ForteChildren: due giorni tra creatività, racconti e teatro. Il programma del 21 e 22 giugno
21/06/2017 - 22/06/2017
ForteChildren: due giorni tra creatività, racconti e teatro. Il programma del 21 e 22 giugno

Prosegue tra laboratori creativi e di disegno, letture, giochi di società e teatro la prima edizione di ForteChildren, il festival dei bambini promosso dal Comune di Forte dei Marmi. Mercoledì, 21 giugno,  centro nevralgico degli eventi sarà il Parco Sabin, dove dalle 10.30 alle 18.30, si svolgeranno i laboratori dell’associazione il Mandala (10.30 – 12.00) e della Fondazione Collodi (17 – 19) e dalle 18.30, per la rassegna “Tramonti da Favola”, Marica Bonelli di Coquelicot Teatro incanterà i bambini con “Naso D’Argento” un racconto che spazia tra narrazione e musica. La serata dei piccoli si chiuderà con la Caccia al Tesoro, alla Biblioteca Comunale, a cura dell’Associazione “La Noce a 3 canti” che la scorsa settimana ha registrato il limite massimo dei posti disponibili. Per prenotarsi: Ufficio Informazioni Turistiche Via Spinetti, 14; Tel. 0584 280292; e mail forteinfo@comunefdm.it.
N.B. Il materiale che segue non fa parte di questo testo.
RNA processing > RNA 3'-end processing > mRNA polyadenylation
Micromonas commoda, MapMan bin assignment (PLAZA 5.0)

Identifier: 16.3.1
Parent terms: is a RNA processing > RNA 3'-end processing
Child terms with annotated genes: RNA processing > RNA 3'-end processing > mRNA polyadenylation > poly(A) RNA polymerase activity (2); RNA processing > RNA 3'-end processing > mRNA polyadenylation > Cleavage and Polyadenylation Specificity Factor (CPSF) complex (7); RNA processing > RNA 3'-end processing > mRNA polyadenylation > Cleavage Stimulatory Factor (CstF) complex (1); RNA processing > RNA 3'-end processing > mRNA polyadenylation > Cleavage Factor I (CF-Im) complex (1); RNA processing > RNA 3'-end processing > mRNA polyadenylation > Cleavage Factor II (CF-IIm) complex (2)

RNA processing > RNA 3'-end processing > mRNA polyadenylation > poly(A) RNA polymerase activity (2):
MCO03G011, MCO09G465

RNA processing > RNA 3'-end processing > mRNA polyadenylation > Cleavage and Polyadenylation Specificity Factor (CPSF) complex (7):
MCO01G234, MCO01G235, MCO04G412, MCO04G421, MCO07G456, MCO08G311, MCO14G537

RNA processing > RNA 3'-end processing > mRNA polyadenylation > Cleavage Stimulatory Factor (CstF) complex (1):
- MCO07G203

RNA processing > RNA 3'-end processing > mRNA polyadenylation > Cleavage Factor I (CF-Im) complex (1):
MCO14G516

RNA processing > RNA 3'-end processing > mRNA polyadenylation > Cleavage Factor II (CF-IIm) complex (2):
- MCO09G184
- MCO13G265
# Alanine, aspartate and glutamate metabolism - Actinomyces howellii
KEGG pathway ahw00250
Organism: Actinomyces howellii (Prokaryotes > Bacteria > Actinomycetota > Actinomyces)
Class: Metabolism > Amino acid metabolism

Reactions:
- Succinate semialdehyde => Succinate. Succinate semialdehyde + NAD+ + H2O <=> Succinate + NADH + H+ (R00713, EC 1.2.1.16). Catalysed by succinate-semialdehyde dehydrogenase / glutarate-semialdehyde dehydrogenase: gabD (NCTC11636_00343).
- Succinate semialdehyde => Succinate. Succinate semialdehyde + NADP+ + H2O <=> Succinate + NADPH + H+ (R00714, EC 1.2.1.16, 1.2.1.79). Catalysed by succinate-semialdehyde dehydrogenase / glutarate-semialdehyde dehydrogenase: gabD.
- L-Glutamate <=> Ammonia + 2-Oxoglutarate. L-Glutamate + NADP+ + H2O <=> 2-Oxoglutarate + Ammonia + NADPH + H+ (R00248, EC 1.4.1.13, 1.4.1.4). Catalysed by glutamate dehydrogenase (NADP+): gdhA (NCTC11636_01394); glutamate synthase (NADPH) large chain: gltB (NCTC11636_00452); glutamate synthase (NADPH) small chain: gltD (NCTC11636_00451).
- L-Glutamine + 2-Oxoglutarate => L-Glutamate. 2 L-Glutamate + NADP+ <=> L-Glutamine + 2-Oxoglutarate + NADPH + H+ (R00114, EC 1.4.1.13). Catalysed by glutamate synthase (NADPH) large chain: gltB; glutamate synthase (NADPH) small chain: gltD.
- L-Glutamate => L-Glutamine. ATP + L-Glutamate + Ammonia <=> ADP + Orthophosphate + L-Glutamine (R00253, EC 6.3.1.2). Catalysed by glutamine synthetase: glnA (NCTC11636_00227), glnA1 (NCTC11636_00233).
- L-Glutamine => Ammonia + L-Glutamate. L-Glutamine + H2O <=> L-Glutamate + Ammonia (R00256, EC 3.5.1.2, 6.3.5.5). Catalysed by carbamoyl-phosphate synthase large subunit: carB (NCTC11636_00318); carbamoyl-phosphate synthase small subunit: carA (NCTC11636_00317); phosphoribosylformylglycinamidine synthase subunit PurQ / glutaminase: purQ (NCTC11636_01421).
- L-Glutamine => Carbamoyl phosphate. 2 ATP + L-Glutamine + HCO3- + H2O <=> 2 ADP + Orthophosphate + L-Glutamate + Carbamoyl phosphate (R00575, EC 6.3.5.5). Catalysed by carbamoyl-phosphate synthase large subunit: carB; carbamoyl-phosphate synthase small subunit: carA.
- L-Glutamine => D-Glucosamine 6-phosphate. L-Glutamine + D-Fructose 6-phosphate <=> L-Glutamate + D-Glucosamine 6-phosphate (R00768, EC 2.6.1.16). Catalysed by glutamine---fructose-6-phosphate transaminase (isomerizing): glmS_2 (NCTC11636_01079).
- L-Glutamine => 5-Phosphoribosylamine. 5-Phosphoribosylamine + Diphosphate + L-Glutamate <=> L-Glutamine + 5-Phospho-alpha-D-ribose 1-diphosphate + H2O (R01072, EC 2.4.2.14). Catalysed by amidophosphoribosyltransferase: purF (NCTC11636_01387).
- (S)-1-Pyrroline-5-carboxylate <=> L-Glutamate. (S)-1-Pyrroline-5-carboxylate + NAD+ + 2 H2O <=> L-Glutamate + NADH + H+ (R00707, EC 1.2.1.88). Catalysed by RHH-type transcriptional regulator, proline utilization regulon repressor / proline dehydrogenase / delta 1-pyrroline-5-carboxylate dehydrogenase: putA (NCTC11636_00577).
- (S)-1-Pyrroline-5-carboxylate <=> L-Glutamate. (S)-1-Pyrroline-5-carboxylate + NADP+ + 2 H2O <=> L-Glutamate + NADPH + H+ (R00708, EC 1.2.1.88). Catalysed by RHH-type transcriptional regulator, proline utilization regulon repressor / proline dehydrogenase / delta 1-pyrroline-5-carboxylate dehydrogenase: putA.
- Pyruvate => L-Alanine. L-Alanine + NAD+ + H2O <=> Pyruvate + Ammonia + NADH + H+ (R00396, EC 1.4.1.1). Catalysed by alanine dehydrogenase: ald (NCTC11636_02312).
- L-Aspartate <=> Oxaloacetate. L-Aspartate + 2-Oxoglutarate <=> Oxaloacetate + L-Glutamate (R00355, EC 2.6.1.1). Catalysed by aspartate aminotransferase: NCTC11636_01157.
- L-Asparagine => L-Aspartate. L-Asparagine + H2O <=> L-Aspartate + Ammonia (R00485, EC 3.5.1.1). Catalysed by L-asparaginase: ansA (NCTC11636_01941).
- L-Aspartate => Fumarate. L-Aspartate <=> Fumarate + Ammonia (R00490, EC 4.3.1.1). Catalysed by aspartate ammonia-lyase: aspA (NCTC11636_00193).
- L-Aspartate => N6-(1,2-Dicarboxyethyl)-AMP. GTP + IMP + L-Aspartate <=> GDP + Orthophosphate + N6-(1,2-Dicarboxyethyl)-AMP (R01135, EC 6.3.4.4). Catalysed by adenylosuccinate synthase: purA (NCTC11636_01434).
- N6-(1,2-Dicarboxyethyl)-AMP => Fumarate. N6-(1,2-Dicarboxyethyl)-AMP <=> Fumarate + AMP (R01083, EC 4.3.2.2). Catalysed by adenylosuccinate lyase: purB (NCTC11636_01625).
- L-Aspartate => N-Carbamoyl-L-aspartate. Carbamoyl phosphate + L-Aspartate <=> Orthophosphate + N-Carbamoyl-L-aspartate (R01397, EC 2.1.3.2). Catalysed by aspartate carbamoyltransferase catalytic subunit: pyrB (NCTC11636_00315).
- L-Aspartate => N-(L-Arginino)succinate. ATP + L-Citrulline + L-Aspartate <=> AMP + Diphosphate + N-(L-Arginino)succinate (R01954, EC 6.3.4.5). Catalysed by argininosuccinate synthase: argG (NCTC11636_00666).
- N-(L-Arginino)succinate => Fumarate. N-(L-Arginino)succinate <=> Fumarate + L-Arginine (R01086, EC 4.3.2.1). Catalysed by argininosuccinate lyase: argH (NCTC11636_00663).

ForteChildren si sposterà a Vittoria Apuana nella prima parte della giornata di  giovedì 22 giugno: dalle 10 alle 12, al Parco Giochi, si terrà il Laboratorio dell’Associazione culturale “La Marguttiana” e dalle 14.30 alle 16.30 o 16.30 – 18.30 presso l’oasi del wwf prenderà il via la visita formativa Amare il mare – le tartarughe marine. Se interessati, è necessario iscriversi all’ufficio informazioni turistiche. Il divertimento non mancherà nemmeno nel centro cittadino,  dove i piccoli potranno mettersi all’opera con la cartapesta grazie al laboratorio di AssoHart al Parco Sabin dalle 17.30 alle 19. Chiuderà la serata lo spettacolo Teatrale per tutta la famiglia a cura del Teatro Linguaggi “Nessun Dorma”, la favola della principessa Turandot. Nessun dorma! è uno spettacolo liberamente tratto da Turandot, il dramma lirico in tre atti  musicato da Giacomo Puccini e ispirato all'omonima fiaba teatrale di Carlo Gozzi. La Favola della principessa dal cuore di ghiaccio, in una Cina fantastica di mille e mille anni fa, è scenicamente evocata dal racconto di un singolare personaggio, uno di quelli che nell'opera
non ha proprio voce (non parla e non canta) ma che si trova al centro dell'azione, tra l'incudine e il martello, o meglio, tra il ceppo e la scure: Pu Tin Pao, il boia. Un boia che taglia teste, come tutti i boia, ma che segretamente sogna storie d'amore a lieto fine. Un boia che avrebbe voluto tanto fare un altro mestiere e che soprattutto... vorrebbe poter dormire una notte intera. Perché dove regna Turandot non si dorme mai. Ci sono sempre teste da tagliare e se non ce ne sono, c'è sempre qualcuno che canta!